“They knew exactly what they were doing,” said Shai Asher, 50, a member of the armed kibbutz security squad that battled Hamas gunmen that day, struggling to communicate with each other and unable to call for backup.
“The phone network doesn’t work, WhatsApp doesn’t work, everything is broken down, our radio doesn’t work, all the channels of command are missing,” he recalled. “They had a flawless battle plan that they executed flawlessly.”
For hours, volunteers such as Asher were left to fend for themselves, outnumbered and outgunned. The soldiers that were supposed to protect them were blind to the unfolding disaster, or had been killed or kidnapped.
In a simultaneous wave of attacks on at least seven military posts across the border, Hamas sought to systematically disable key detection, communications and warning systems, using snipers and commercial drones armed with explosives. The strategy allowed its gunmen to advance deep into Israeli territory with little resistance and scrambled the subsequent military response.
The Washington Post spoke to more than a dozen current and former Israeli intelligence and security officials and studied footage from Hamas body cameras to build a picture of how militants were able to overwhelm Israeli military installations and rampage through more than 20 residential communities.

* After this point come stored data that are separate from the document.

Phytohormone action > ethylene > biosynthesis > 1-aminocyclopropane-1-carboxylate (ACC) synthase
Helianthus annuus, MapMan bin assignment (PLAZA 5.0)

Identifier: 11.5.1.1
Parent terms: is a Phytohormone action > ethylene > biosynthesis

Genes assigned to this bin (14):
- HanXRQChr04g0110221
- HanXRQChr04g0112421
- HanXRQChr06g0165991
- HanXRQChr06g0178631
- HanXRQChr07g0205651
- HanXRQChr10g0319091
- HanXRQChr12g0376971
- HanXRQChr13g0393951
- HanXRQChr15g0473871
- HanXRQChr15g0473881
- HanXRQChr15g0473911
- HanXRQChr17g0562201
- HanXRQChr17g0562211
- HanXRQChr17g0567781
AT4G20980, AT4G08550, WOX12, AT4G16745, AT5G18740, AT3G44180, AT4G38380, AT1G20170, AT1G11060, ACR4, SIM, BPC1, AT3G12440, AT5G46530, AT1G04645, AL6, PDLP6, AT1G50660, AT5G26090, RUS6, AT5G10630, MIR167a, ADF7, UXS1, AT2G43240,
SK1, AT4G19950, COBL10, AT4G32030, TIP3;1, PECT1, BBX31, QWRF2, AT2G24350, AT1G56720, AT1G80200, AT5G22580, AT3G11380, AT1G54230, AT3G14280, AT3G60690, CRK19, VPS35B, FAF4, AT1G63205, AT2G14635, AT1G69840, AT4G01580, AT1G12930, HB20,
NRPB11, CEG, TK1a, MIR394b, AT3G14172, PSD3, AT3G11130, AT5G51830, AT5G15700, TIM17-3, Phox4, AT2G31902, AT5G06685, PPI1, AT1G62030, AT2G43450, AT3G44120, AT5G48970, ARPC1B, AT5G04050, AT2G23120, SCRL20, ATCG00260, AT1G80865, GA20OX4,
GLR1.3, PDLP1, AT1G29210, AT1G21835, AT4G02900, DUF6, AT4G17990, AT5G41920, AT4G34690, CLE8, AT2G01740, CAO, AT5G03970, AT3G06455, UMAMIT43-psi, LPLAT2, HTA12, AT1G51790, AT2G01422, AT1G61270, CXE12, AT3G13440, UMAMIT17, AT4G34450, AT1G09460,
SCRL26, AT3G23770, GATL2, SDR1, TRZ4, AT5G10650, UGT71C1, AT3G05230, APG2, AT1G05380, CKX3, ABCG5, AT4G04077, AT2G05755, CHAT, AT5G06730, AT1G21500, AT2G16245, YAB3, AT2G26120, TRM12, MYB114, CSLD1, AT1G28100, AT5G58610,
NANA, LDL1, HWS, AT1G20430, AT4G38900, AT4G11790, AT5G22610, TGA9, AT5G48750, AT4G33960, GEX1, AT5G41300, AT4G31050, AT3G51140, AT4G09530, LCR47, AT4G20325, AT5G01800, AT5G07040, UREF, AT1G67190, AT4G10613, AT4G05430, PERK8, AT5G36290,
RLP52, AT5G53570, AT5G53820, AGL86, TAT3, AT5G35580, AT2G25770, ABCG8, AT2G03821, AT5G22190, HB30, AT1G52415, AT2G31335, PDH-E1 ALPHA, AT3G15470, CLE1, AT1G80870, AT4G01990, MSL2, BPS1, M17, CYP705A18, BEE3, AT4G02860, BBX15,
LSMT-L, DMS3, RTFL5, AT1G47640, SUVR4, AT2G20560, ASPGA1, AT5G48200, AT2G38580, AT4G14368, G6PD6, PRF1, AT5G18850, AT5G66270, AT4G13170, RTFL7, AT3G44716, APA1, AT5G41030, AT1G31300, AT1G15970, AT2G47570, AT3G22723, Hsp70-15, AT3G45580,
AT1G06148, AT5G19221, MCT1, AT3G08750, AT1G51480, AT1G28390, AT1G33850, RAN3, AT1G36150, UBP19, AGL87, AT3G52700, AT3G05193, AT5G13970, AT5G21222, AT5G66860, AT5G41140, AT4G15650, AT4G33980, AT4G10410, AT5G42232, JAL33, GATA12, AT4G32330, AT3G17261,
AT1G07660, AT1G66630, KIS, RTNLB3, AT1G30090, ZAR1, HDG8, RING1A, AT4G15165, AT5G09960, AT3G15160, DGK5, AT5G42760, AT3G55070, AT4G17860, AT4G39860, J2, AT1G24270, CPK7, AT4G03150, PVA12, AT4G30690, AT1G34392, AT4G13360, AT2G07705,
AT3G07460, ERD6, FTSH11, MEK1, AT3G03100, AT5G63190, DRB2, SNF4, NRPD1A, CRN, AT5G53750, CYP94B3, BARS1, AT3G22540, AT2G23118, ProT3, AT1G48160, AT2G13463, HDT4, AGL76, CYP81D11, AT5G42670, ST4A, HAT22, AT1G78190,
AT2G28220, SS1, SPL1, AT5G11980, WES1, ERS1, AT3G17998, AT4G10820, CP29, UGT73B5, AT2G02170, GPDHp, RHD4, ABCB6, AT1G66760, AT1G50570, AT3G23600, UBC6, AT4G02360, AT3G01331, ERG28, GLDP2, AT5G01390, emb2746, AT4G27100,
AT5G12320, AT1G73210, CIPK26, AT1G19680, AT1G20220, AT2G33655, AT2G24130, DGK1, AT1G02570, BZO2H3, AT3G22968, AT4G14270, ATG18D, AT1G34580, NAC060, AT5G42930, AT3G16280, HB31, RR2, AT5G42000, AT1G61770, AT1G20180, AT3G06340, AT5G17000, FC1,
AT4G22560, AT2G38025, AT1G14130, AT3G10310, AT2G38300, SKOR, TCH4, AT4G22470, AT1G68080, AT2G47844, ACO1, ALA3, AT3G21340, GATA3, AT2G32070, AT3G59750, AT2G07215, AT1G03400, SYP125, MCM6, SPH8, AT1G27540, HB17, AT5G44565, AT5G13090,
AT1G70518, IQD29, AT3G26720, AT4G05380, KOR2, AT2G05260, AT5G05140, AT4G00420, MC4, AT3G56930, AT1G07930, CVP2, NFD6, APE2, BCA3, AT1G72920, SESA4, MFP2, AT4G10650, AT5G22608, AT3G10590, RR3, AT1G63130, AT1G18850, AT3G55350,
AtMT4b, AT4G33840, HIRA, AT5G10010, APRL4, AT2G24550, AT5G06470, AT2G34655, AT4G39290, AT3G47830, MIR846, PSY, AT2G16018, HB6, ftsh7, IGMT5, SVL3, SQE2, AT3G04020, AT1G79160, AT4G03000, AT3G55690, AT3G26770, ATG18G, AT4G04925,
emb2204, AT5G41350, NRAMP2, AT3G63050, MAP70-1, PUM13, FBH3, AT1G34030, BRG2, AT3G18450, AT4G35295, AT3G16350, AT5G04047, AT1G76010, BB, CSLA07, AT2G15292, AT2G38180, AT1G59453, AT5G28500, PHYB, AT2G18600, AT5G56570, AT1G17147, ML2,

“There weren’t enough soldiers; there weren’t enough capabilities,” said Eyal Hulata, the head of the country’s National Security Council from 2021 to 2023. “The first line of defense became the last line of defense, and this should never happen. Israel knows that.”
The attack, in which more than 1,400 people were killed and 229 others taken hostage, exposed the vulnerabilities of Israel’s border security system, long believed to be one of the most advanced and indomitable in the world. At least 309 Israeli soldiers are among the dead.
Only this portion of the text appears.